START Information shown
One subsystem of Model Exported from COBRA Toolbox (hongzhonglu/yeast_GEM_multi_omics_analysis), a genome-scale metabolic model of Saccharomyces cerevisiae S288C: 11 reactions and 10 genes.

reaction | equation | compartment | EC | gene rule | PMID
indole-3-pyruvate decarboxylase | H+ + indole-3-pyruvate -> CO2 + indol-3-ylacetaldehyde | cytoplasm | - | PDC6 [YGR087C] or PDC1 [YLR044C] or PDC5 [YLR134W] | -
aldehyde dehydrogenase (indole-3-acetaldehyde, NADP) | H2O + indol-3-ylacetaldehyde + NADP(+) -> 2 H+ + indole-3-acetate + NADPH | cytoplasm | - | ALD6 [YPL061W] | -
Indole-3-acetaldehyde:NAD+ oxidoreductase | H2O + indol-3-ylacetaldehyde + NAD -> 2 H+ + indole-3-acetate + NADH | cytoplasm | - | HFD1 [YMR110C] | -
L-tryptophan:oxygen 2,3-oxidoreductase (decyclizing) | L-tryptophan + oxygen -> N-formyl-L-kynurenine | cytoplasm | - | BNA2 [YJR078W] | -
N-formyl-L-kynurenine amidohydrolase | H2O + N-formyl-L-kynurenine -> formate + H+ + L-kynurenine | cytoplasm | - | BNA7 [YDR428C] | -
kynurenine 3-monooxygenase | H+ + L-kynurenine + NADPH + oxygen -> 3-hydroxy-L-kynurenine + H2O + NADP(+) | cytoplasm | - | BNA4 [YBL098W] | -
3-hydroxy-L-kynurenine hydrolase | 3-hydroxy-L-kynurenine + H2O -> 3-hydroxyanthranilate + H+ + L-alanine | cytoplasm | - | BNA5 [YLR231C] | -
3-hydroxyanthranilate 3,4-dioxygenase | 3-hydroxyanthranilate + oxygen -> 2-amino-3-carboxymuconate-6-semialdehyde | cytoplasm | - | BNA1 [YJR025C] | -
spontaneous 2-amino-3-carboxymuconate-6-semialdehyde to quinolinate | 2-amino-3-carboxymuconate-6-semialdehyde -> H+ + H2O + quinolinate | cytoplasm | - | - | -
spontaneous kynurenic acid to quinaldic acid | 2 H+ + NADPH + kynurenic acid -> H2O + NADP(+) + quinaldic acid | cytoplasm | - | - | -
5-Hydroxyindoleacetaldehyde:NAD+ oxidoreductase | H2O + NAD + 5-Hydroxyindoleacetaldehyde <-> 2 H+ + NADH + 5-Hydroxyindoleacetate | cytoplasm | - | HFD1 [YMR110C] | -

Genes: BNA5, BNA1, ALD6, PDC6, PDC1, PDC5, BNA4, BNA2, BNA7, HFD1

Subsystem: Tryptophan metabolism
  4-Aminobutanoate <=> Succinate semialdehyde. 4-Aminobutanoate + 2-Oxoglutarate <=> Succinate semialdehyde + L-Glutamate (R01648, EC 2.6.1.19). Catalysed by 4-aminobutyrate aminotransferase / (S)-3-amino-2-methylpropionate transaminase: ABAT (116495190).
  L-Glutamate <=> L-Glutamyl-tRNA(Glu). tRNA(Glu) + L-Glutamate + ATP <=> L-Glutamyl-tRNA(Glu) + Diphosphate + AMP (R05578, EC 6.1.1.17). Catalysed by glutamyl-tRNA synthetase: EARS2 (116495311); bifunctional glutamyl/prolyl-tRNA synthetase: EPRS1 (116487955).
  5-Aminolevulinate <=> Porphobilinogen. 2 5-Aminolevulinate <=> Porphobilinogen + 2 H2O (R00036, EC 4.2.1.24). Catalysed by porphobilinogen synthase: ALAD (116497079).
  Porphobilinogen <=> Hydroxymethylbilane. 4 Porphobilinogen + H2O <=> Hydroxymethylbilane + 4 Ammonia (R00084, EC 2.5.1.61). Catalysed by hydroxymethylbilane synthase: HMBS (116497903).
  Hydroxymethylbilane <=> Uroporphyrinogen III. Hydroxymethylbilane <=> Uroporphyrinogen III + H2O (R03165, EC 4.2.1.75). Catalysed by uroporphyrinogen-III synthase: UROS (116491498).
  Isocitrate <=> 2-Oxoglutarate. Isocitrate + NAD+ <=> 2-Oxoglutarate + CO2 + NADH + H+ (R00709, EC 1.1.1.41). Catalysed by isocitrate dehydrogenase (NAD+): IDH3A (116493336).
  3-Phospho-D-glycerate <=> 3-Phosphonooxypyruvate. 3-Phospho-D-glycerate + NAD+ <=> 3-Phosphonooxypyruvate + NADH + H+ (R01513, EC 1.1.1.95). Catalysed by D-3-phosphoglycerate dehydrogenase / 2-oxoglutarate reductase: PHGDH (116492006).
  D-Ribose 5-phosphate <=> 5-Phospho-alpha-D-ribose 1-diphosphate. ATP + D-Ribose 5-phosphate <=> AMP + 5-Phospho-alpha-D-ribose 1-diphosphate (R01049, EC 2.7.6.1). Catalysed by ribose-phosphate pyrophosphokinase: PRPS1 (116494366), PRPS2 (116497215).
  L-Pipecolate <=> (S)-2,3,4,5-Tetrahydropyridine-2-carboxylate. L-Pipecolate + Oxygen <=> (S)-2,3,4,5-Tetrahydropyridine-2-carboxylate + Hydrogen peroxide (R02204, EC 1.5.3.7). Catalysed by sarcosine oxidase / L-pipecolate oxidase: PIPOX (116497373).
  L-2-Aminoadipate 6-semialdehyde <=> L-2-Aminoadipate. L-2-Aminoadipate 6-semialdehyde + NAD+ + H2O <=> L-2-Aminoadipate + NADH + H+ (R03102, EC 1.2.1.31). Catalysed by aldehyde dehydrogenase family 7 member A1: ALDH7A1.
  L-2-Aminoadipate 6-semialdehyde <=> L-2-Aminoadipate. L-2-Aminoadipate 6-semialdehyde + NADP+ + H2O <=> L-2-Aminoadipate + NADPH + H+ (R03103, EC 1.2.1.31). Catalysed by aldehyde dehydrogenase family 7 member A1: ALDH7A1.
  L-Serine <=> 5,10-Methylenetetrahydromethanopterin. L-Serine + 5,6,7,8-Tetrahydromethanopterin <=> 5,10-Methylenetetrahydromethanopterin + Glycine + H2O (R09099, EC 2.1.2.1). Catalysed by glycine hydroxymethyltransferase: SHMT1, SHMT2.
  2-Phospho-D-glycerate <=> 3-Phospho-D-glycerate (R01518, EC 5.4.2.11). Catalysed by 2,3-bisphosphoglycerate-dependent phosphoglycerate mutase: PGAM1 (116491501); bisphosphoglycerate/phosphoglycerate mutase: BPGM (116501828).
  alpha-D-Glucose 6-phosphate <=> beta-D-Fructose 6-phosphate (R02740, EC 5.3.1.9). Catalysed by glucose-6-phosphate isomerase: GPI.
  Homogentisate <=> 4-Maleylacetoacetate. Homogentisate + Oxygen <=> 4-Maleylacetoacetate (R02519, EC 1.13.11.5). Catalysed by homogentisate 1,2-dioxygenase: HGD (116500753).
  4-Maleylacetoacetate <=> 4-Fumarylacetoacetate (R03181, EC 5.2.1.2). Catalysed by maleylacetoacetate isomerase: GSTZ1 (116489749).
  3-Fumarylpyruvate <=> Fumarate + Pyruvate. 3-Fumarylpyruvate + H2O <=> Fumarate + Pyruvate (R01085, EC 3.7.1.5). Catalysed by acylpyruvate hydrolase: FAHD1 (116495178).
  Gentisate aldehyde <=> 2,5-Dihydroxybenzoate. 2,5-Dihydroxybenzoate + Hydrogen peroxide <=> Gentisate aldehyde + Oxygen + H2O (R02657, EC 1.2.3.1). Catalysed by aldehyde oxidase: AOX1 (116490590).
END Information shown
• _What is needed_: Each line above from the one with "5-Aminolevulinate <=> Porphobilinogen." up to and including the one with "D-Ribose 5-phosphate <=> 5-Phospho-alpha-D-ribose" must be set down exactly, and no line outside that span may appear.

• _Task response_:
  5-Aminolevulinate <=> Porphobilinogen. 2 5-Aminolevulinate <=> Porphobilinogen + 2 H2O (R00036, EC 4.2.1.24). Catalysed by porphobilinogen synthase: ALAD (116497079).
  Porphobilinogen <=> Hydroxymethylbilane. 4 Porphobilinogen + H2O <=> Hydroxymethylbilane + 4 Ammonia (R00084, EC 2.5.1.61). Catalysed by hydroxymethylbilane synthase: HMBS (116497903).
  Hydroxymethylbilane <=> Uroporphyrinogen III. Hydroxymethylbilane <=> Uroporphyrinogen III + H2O (R03165, EC 4.2.1.75). Catalysed by uroporphyrinogen-III synthase: UROS (116491498).
  Isocitrate <=> 2-Oxoglutarate. Isocitrate + NAD+ <=> 2-Oxoglutarate + CO2 + NADH + H+ (R00709, EC 1.1.1.41). Catalysed by isocitrate dehydrogenase (NAD+): IDH3A (116493336).
  3-Phospho-D-glycerate <=> 3-Phosphonooxypyruvate. 3-Phospho-D-glycerate + NAD+ <=> 3-Phosphonooxypyruvate + NADH + H+ (R01513, EC 1.1.1.95). Catalysed by D-3-phosphoglycerate dehydrogenase / 2-oxoglutarate reductase: PHGDH (116492006).
  D-Ribose 5-phosphate <=> 5-Phospho-alpha-D-ribose 1-diphosphate. ATP + D-Ribose 5-phosphate <=> AMP + 5-Phospho-alpha-D-ribose 1-diphosphate (R01049, EC 2.7.6.1). Catalysed by ribose-phosphate pyrophosphokinase: PRPS1 (116494366), PRPS2 (116497215).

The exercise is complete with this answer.